Stable Diffusion に基づく AI イメージ生成にトレーニング済み LoRA モデルを使用する

LoRA モデルをトレーニングした後、モデルを SD Web アプリケーションのディレクトリにアップロードできます。 これにより、トレーニング済みの LoRA モデルを使用してイメージを生成できます。 SD のデプロイ方法については、「数回のクリックで EAS を使用して AI イメージ生成用の Stable Diffusion をデプロイする」をご参照ください。

次のセクションでは、LoRA モデルを [SD Web Application] にアップロードする方法について説明します。

SD Web アプリケーション (クラスター版)

  1. SD Web アプリケーションイメージを構成します。 -cluster バージョン (stable-diffusion-webui:4.2-cluster-webui など) を選択する必要があります。 サービスが開始されると、マウントされた OSS パスに /data-{User_ID}/models/Lora パスが自動的に作成されます。

  2. 次のパラメーターを [Command To Run] に追加します:

    • --lora-dir: オプション。

      • --lora-dir パラメーターを指定しない場合、ユーザーのモデルファイルは分離されます。 {OSS path}/data-{User_ID}/models/Lora ディレクトリ内のモデルファイルのみがロードされます。

      • --lora-dir パラメーターを指定すると、指定されたディレクトリと {OSS path}/data-{User_ID}/models/Lora ディレクトリ内のファイルがロードされます。 例: --lora-dir /code/stable-diffusion-webui/data-oss/models/Lora

    • --data-dir {OSS mount path}。 例: --data-dir /code/stable-diffusion-webui/data-oss

  3. LoRA モデルファイルを {OSS path}/data-{User_ID}/models/Lora ディレクトリにアップロードします。 例: oss://bucket-test/data-oss/data-1596******100/models/Lora

    image.png

    説明

    サービスが開始されると、/data-{User_ID}/models/Lora パスが OSS に自動的に作成されます。 サービスが開始された後に LoRA モデルファイルをアップロードする必要があります。

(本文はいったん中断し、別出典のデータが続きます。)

EC 1.21.99.3: thyroxine 5-deiodinase (BRENDA) (part 1 of 3)
Reaction: 3,3',5'-triiodo-L-thyronine + Iodide + acceptor + H+ = L-thyroxine + reduced acceptor
Class: Oxidoreductases > Catalysing the reaction X-H + Y-H = X-Y > With unknown physiological acceptors
Synonyms: 5'-deiodinase, D3, deiodinase, deiodinase, thyroxine 5-, deiodinase-3, diiodothyronine 5'-deiodinase, Dio, Dio3, Dio3a, Dio3b, iodothyronine 5-deiodinase, iodothyronine inner ring monodeiodinase, iodothyronine monodeiodinase, ITHD, T4-5'-deiodinase, T4-5-deiodinase, thyroxine 5-deiodinase, type 3 deiodinase, type 3 iodothyronine 5-deiodinase, type 3 iodothyronine deiodinase, type III iodothyronine deiodinase, zD3
MetaCyc pathways: thyroid hormone metabolism I (via deiodination); thyroid hormone metabolism II (via conjugation and/or degradation)

Koehrle, J.; Auf'mkolk, M.; Rokos, H.; Hesch, R.D.; Cody, V. Rat liver iodothyronine monodeiodinase. Evaluation of the iodothyronine ligand-binding site (1986), J. Biol. Chem., 261, 11613-11622.
Organisms: Rattus norvegicus
Natural substrates and products: L-thyroxine + AH2 -> 3,3',5'-triiodo-L-thyronine + iodide + A + H+; L-hormone analogues are preferentially deiodinated via the T4-5'-deiodination pathway, whereas D-analogues produce products via the T4-5-deiodination pathway
Inhibitors (-): 3',5'-diiodothyronine (comparison with 5'-deiodinase EC 1.97.1.10); 3,3',5'-triiodothyronine (comparison with 5'-deiodinase EC 1.97.1.10); 3,5,3'-triiodo-5'-nitrothyronine (comparison with 5'-deiodinase EC 1.97.1.10); 3,5,5'-triiodo-2'-methylthyronine (comparison with 5'-deiodinase EC 1.97.1.10); 3,5-diiodo-2'-hydroxythyronine (comparison with 5'-deiodinase EC 1.97.1.10); 3,5-diiodo-3',5'-dinitrothyronine (comparison with 5'-deiodinase EC 1.97.1.10); 3,5-diiodo-3'-hydroxythyronine (comparison with 5'-deiodinase EC 1.97.1.10); 3,5-diiodo-4'-amino-3',5'-dimethylthyronine (comparison with 5'-deiodinase EC 1.97.1.10); N-acetyl-3,5,3'-triiodo-5'-nitrothyronine (comparison with 5'-deiodinase EC 1.97.1.10); N-acetyl-3,5-diiodo-3',5'-dinitrothyronine (comparison with 5'-deiodinase EC 1.97.1.10); N-acetyl-3,5-diiodo-3'-bromo-5'-nitrothyronine (comparison with 5'-deiodinase EC 1.97.1.10); Tetraiodothyroacetic acid (comparison with 5'-deiodinase EC 1.97.1.10); [4-(4-hydroxy-3,5-diiodophenoxy)phenyl]acetic acid (comparison with 5'-deiodinase EC 1.97.1.10); [4-(4-hydroxy-3,5-dinitrophenoxy)-3,5-diiodophenyl]acetic acid (comparison with 5'-deiodinase EC 1.97.1.10); [4-(4-hydroxy-3-iodo-5-nitrophenoxy)-3,5-diiodophenyl]acetic acid (comparison with 5'-deiodinase EC 1.97.1.10); [4-(4-hydroxy-3-iodo-5-nitrophenoxy)phenyl]acetic acid (comparison with 5'-deiodinase EC 1.97.1.10)
IC50: 0.0003 mM for [4-(4-hydroxy-3,5-diiodophenoxy)phenyl]acetic acid (pH 7.4, 37°C); 0.0008 mM for [4-(4-hydroxy-3-iodo-5-nitrophenoxy)-3,5-diiodophenyl]acetate (pH 7.4, 37°C); 0.001 mM for N-acetyl-3,5,3'-triiodo-5'-nitrothyronine (pH 7.4, 37°C); 0.001 mM for [4-(4-hydroxy-3,5-dinitrophenoxy)-3,5-diiodophenyl]acetic acid (pH 7.4, 37°C); 0.001 mM for [4-(4-hydroxy-3-iodo-5-nitrophenoxy)phenyl]acetic acid (pH 7.4, 37°C); 0.002 mM for Tetraiodothyroacetic acid (pH 7.4, 37°C); 0.0025 mM for 3',5'-diiodothyronine (pH 7.4, 37°C); 0.003 mM for N-acetyl-3,5-diiodo-3'-bromo-5'-nitrothyronine (pH 7.4, 37°C); 0.005 mM for 3,5,5'-triiodo-2'-methylthyronine (pH 7.4, 37°C); 0.006 mM for 3,5,3'-triiodo-5'-nitrothyronine (pH 7.4, 37°C); 0.006 mM for N-acetyl-3,5-diiodo-3',5'-dinitrothyronine (pH 7.4, 37°C); 0.01 mM for 3,5-diiodo-3',5'-dinitrothyronine (pH 7.4, 37°C); 0.014 mM for 3,5-diiodo-3'-hydroxythyronine (pH 7.4, 37°C); 0.017 mM for 3,5-diiodo-4'-amino-3',5'-dimethylthyronine (pH 7.4, 37°C)
Localisation: microsome
Eicosanoid synthesis pathway
Application of metabolomics part II: Focus on fatty acids and their metabolites in healthy adults. Dimitrios Tsoukalas, et al. Int J Mol Med. 2019 Jan;43(1):233-242. PMC6257830, F1

Eicosanoid synthesis pathway. Lipid mediators are generated from omega-3 and omega-6 polyunsaturated fatty acids (PUFAs) in the lipoxygenase (LOX) and cyclooxygenase (COX) pathways. Conversion of precursor omega-3 and omega-6 PUFAs to their derivatives is facilitated by desaturase and elongase in the presence of cofactors. Pro-inflammatory 4-series leukotrienes, 2-series prostaglandins, and thromboxane A2 are derived from AA, and eicosapentaenoic acid (EPA) derived 3-series prostaglandins, and 5-series leukotrienes have reduced inflammatory properties. Pro-resolving lipoxins derive from AA; resolvins, protectins, and maresins are generated from DHA and EPA.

    ページの右上隅、プロフィール写真の横にある {User_ID} を取得できます。

    image.png

SD Web アプリケーション (基本版)

  1. SD Web アプリケーションイメージを構成します。 -cluster 以外のバージョン (stable-diffusion-webui:4.2-standard など) を選択する必要があります。 サービスが開始されると、マウントされた OSS パスに /models/Lora パスが自動的に作成されます。

  2. --data-dir {OSS mount path} パラメーターを [Command To Run] に追加します。 例: --data-dir /code/stable-diffusion-webui/data-oss

  3. LoRA モデルファイルを {OSS path}/models/Lora ディレクトリにアップロードします。 例: oss://bucket-test/data-oss/models/Lora

    image.png

    説明

    サービスが開始されると、/models/Lora パスがマウントされた OSS バケットに自動的に作成されます。 パスを作成する必要はありません。 サービスが開始された後に LoRA モデルファイルをアップロードする必要があります。